“Stop the domestic violence” is a message that worldwide campaigns try to convey, with the purpose of raising awareness as well as educating the public about specific negative consequences of abusive behavior.
Unfortunately, the message is not well understood by everyone. Global statistics present dramatic figures: 35% of women have experienced physical/emotional/sexual abuse by a non-partner at least once in their lives, whereas 70% of women experience more than once a form of abuse either from their partner or family members. Certainly, these percentages are only a collection of the reported cases as it is estimated that the number of domestic abuses is higher than the official data.
Causes of Domestic Violence
I would assume that we could all agree that a lack of common sense, humanity, and respect are the main reasons that lead an individual to physically, emotionally or sexually abuse another person.
But understanding the issue from different perspectives, one can identify alternative causes:
- Culture: Sadly, in the 21st century, there are still cultures that do not see a problem with abusing a woman and in fact, such behaviors are socially accepted. Due to the cultural norms, violence is promoted and encouraged as a form of resolving conflicts or as a usual form of emotional expression. Consequently, such acceptance and tolerance of violence is transmitted to the next generations, who are prone to adopt the same form of “communication”
- Conformism: Most of the cases of domestic violence remain unknown as a result of women’s conformism to their cultural norms. Thus, they feel that by reporting the abuse, they may actually violate the norms. Nevertheless, conformism is not always related to the fear of breaking the norms, but also a result of external and internal pressures. The fear that one could be socially rejected or stigmatized, lead many women to accept violence as part of the tradition.
- Toxic Personality or Psychological Disorders: Low-self esteem, extreme and unjustified jealousy, a desire for control and domination are few of the traits that abusers hold. Either they have been a victim of abuse in the past, they witnessed or lived in an environment that promoted violence or they have an undiagnosed psychological disorder, domestic violence is practiced as a consequence of individual factors.
- Alcohol and Drugs: A constant misuse of toxic substances can significantly affect judgment and neurological activity. As such, a person under the effect of alcohol/drugs has poor control on his/her violent impulses and awareness of his/her unpredictable behavior.
Effects of Domestic Violence
The ultimate effect of domestic violence is death. The statistic data is as worrying as the above-mentioned ones, suggesting that half of the global deaths amongst women in the half-decade were a result of domestic violence.
Yet, the long-term effects of domestic violence are as disastrous as death.
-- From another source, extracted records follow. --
SARM1 (Homo sapiens): relations recorded in Comparative Toxicogenomics Database
Pathway Commons computed the links between genes from records about chemicals. Many just mean that two genes share a chemical or a treatment in the cited papers.

SARM1 has its expression controlled by FGF2 [PMID 37664457].
SARM1 is affected by 2-methylcholine [PMID 21179406]; Arsenic Trioxide [PMID 20458559]; CGP 52608 [PMID 28238834]; acrolein [PMID 32699268]; alpha-pinene [PMID 32699268]; aristolochic acid A [PMID 33212167]; atrazine [PMID 22378314, 25929836]; benzo[a]pyrene [PMID 27901495, 32234424]; cadmium dichloride [PMID 25596134]; chloroacetaldehyde [PMID 25596134]; cisplatin [PMID 27392435]; cyclosporin A [PMID 25596134]; dioxygen [PMID 25596134]; graphene oxide [PMID 33219560]; ozone [PMID 32699268]; potassium chromate [PMID 22714537]; silicon dioxide [PMID 25895662]; sodium arsenite [PMID 28589171, 29301061, 34032870, 36209798]; sunitinib [PMID 31533062]; tunicamycin [PMID 29453283]; urethane [PMID 28818685]; volatile organic compound [PMID 32699268].
SARM1 is in a complex with RORA.
- methyldithiocarbamate inhibits the reaction [the compound results in increased expression of STAT5A mRNA] (PMID 24056979)
- [Silicon Dioxide co-treated with the compound] results in decreased expression of STAT5A mRNA (PMID 22273745)
- Estradiol promotes the reaction [the compound results in increased expression of STFA3 mRNA] (PMID 16977382)
- [the compound co-treated with formononetin] results in increased phosphorylation of STK11 protein (PMID 37269934)
- Quercetin inhibits the reaction [the compound results in decreased phosphorylation of STK11 protein] (PMID 24465016)
- Clopidogrel inhibits the reaction [the compound results in increased expression of SUCLA2 mRNA] (PMID 19172522)
- [Drugs, Chinese Herbal co-treated with niuhuang] inhibits the reaction [the compound results in increased phosphorylation of SYK protein] (PMID 23256447)
- the compound results in increased activity of and results in increased phosphorylation of SYK protein (PMID 23735482)
- Quercetin inhibits the reaction [the compound results in increased activity of and results in increased phosphorylation of SYK protein] (PMID 23735482)
- resiniferatoxin inhibits the reaction [the compound results in increased expression of TAC1 protein] (PMID 17291600)
- TAC1 results in increased susceptibility to the compound (PMID 21294877)
- [Tetrachlorodibenzodioxin co-treated with the compound] results in increased methylation of TAF5L gene (PMID 21212295)
- (+)-JQ1 compound inhibits the reaction [the compound results in increased expression of TAGAP mRNA] (PMID 25890327)
- Xanthones inhibits the reaction [the compound results in increased phosphorylation of TAK1 protein] (PMID 21232528)
- [the compound co-treated with Simvastatin] results in increased expression of TANK mRNA (PMID 15665042)
- genipin inhibits the reaction [the compound results in increased expression of TAP2 mRNA] (PMID 22687549)
- bafilomycin A1 promotes the reaction [the compound results in increased phosphorylation of TBK1 protein] (PMID 25780039)
- the compound promotes the reaction [the compound results in increased phosphorylation of TBK1 protein] (PMID 25780039)
- N'-(3,4-dihydroxybenzylidene)-3-hydroxy-2-naphthahydrazide inhibits the reaction [the compound results in increased phosphorylation of TBK1 protein] (PMID 25780039)
- [Selenium deficiency co-treated with parthenolide co-treated with the compound] results in decreased expression of TBXAS1 mRNA (PMID 21669866)
- [Selenium deficiency co-treated with parthenolide co-treated with the compound] results in decreased expression of TBXAS1 protein (PMID 21669866)
- [Tetrachlorodibenzodioxin co-treated with the compound] results in decreased methylation of TCF4 gene (PMID 21212295)
- TEAD2 protein promotes the reaction [the compound results in increased expression of TNF protein] (PMID 21131441)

- Depression & Anxiety are directly linked to the severity of the abuse. Often a woman who experiences abuse does not openly discuss the conflict. Thus, she isolates herself mostly due to the fear of what may successively happen if she reports it. The second factor that triggers depression is the inability of seeing a solution and accepting abuse as the only way of living. Most abused women do not receive support from families or community, especially in a culture where women are expected to obey their husbands. Nevertheless, even when support is available, women do not report the abuse as they live in denial. They tend to blame themselves for being the cause of the conflict between them and the partner, refusing to see the gravity of their situation. It often happens when the victim is emotionally controlled and feels that a possible breakup would only worsen her situation.
- Low self-esteem, Self-doubt: Generally abusers tend to minimalize victim’s qualities through threats and verbal abuse, which makes the victim feel vulnerable and fearful. As mentioned above, the victim sees no solution or way out of the situation as her confidence in her ability to live separately and independently from the abuser, diminishes.
- Physical Changes: Besides bruises, an abuse can have a great impact on body’s functions. Thus, insomnia or constant fatigue, poor cognitive and memory functions, shortness of breath, uncontrollable shaking and menstrual dysfunction are only the main and perhaps, the common physical effects of domestic abuse.
Preventing Domestic Violence
It is essential that the governments work closely and effectively with organizations that specialize in preventing abusive behaviors. By implementing stricter laws, creating more supportive centers, women would perhaps have more courage to leave a toxic relationship sooner.
Additionally, schools play an important role in forming future adults by shaping students’ intrapersonal skills since education can be a powerful organization that could challenge harmful beliefs, and motivate individuals to form healthy relationships or recognize the abusive ones.
A second influential mean that could address domestic violence is media. Radio, television, and booklets accompanied by informational programmes could promote safe dating and prevention of violence to a larger population.
Last, but not least, domestic violence is a matter that regards us all. No human being deserves being mistreated, deprived of freedom or offended in any possible way. If you identify any of the above signs as being a result of domestic abuse, report it! Remember that victims of abuse are afraid or in denial and therefore, they may have been abused longer than you may be aware.
If you think that you can approach the person and discuss their concerns, give your support and guide them to local professionals that will further investigate the case.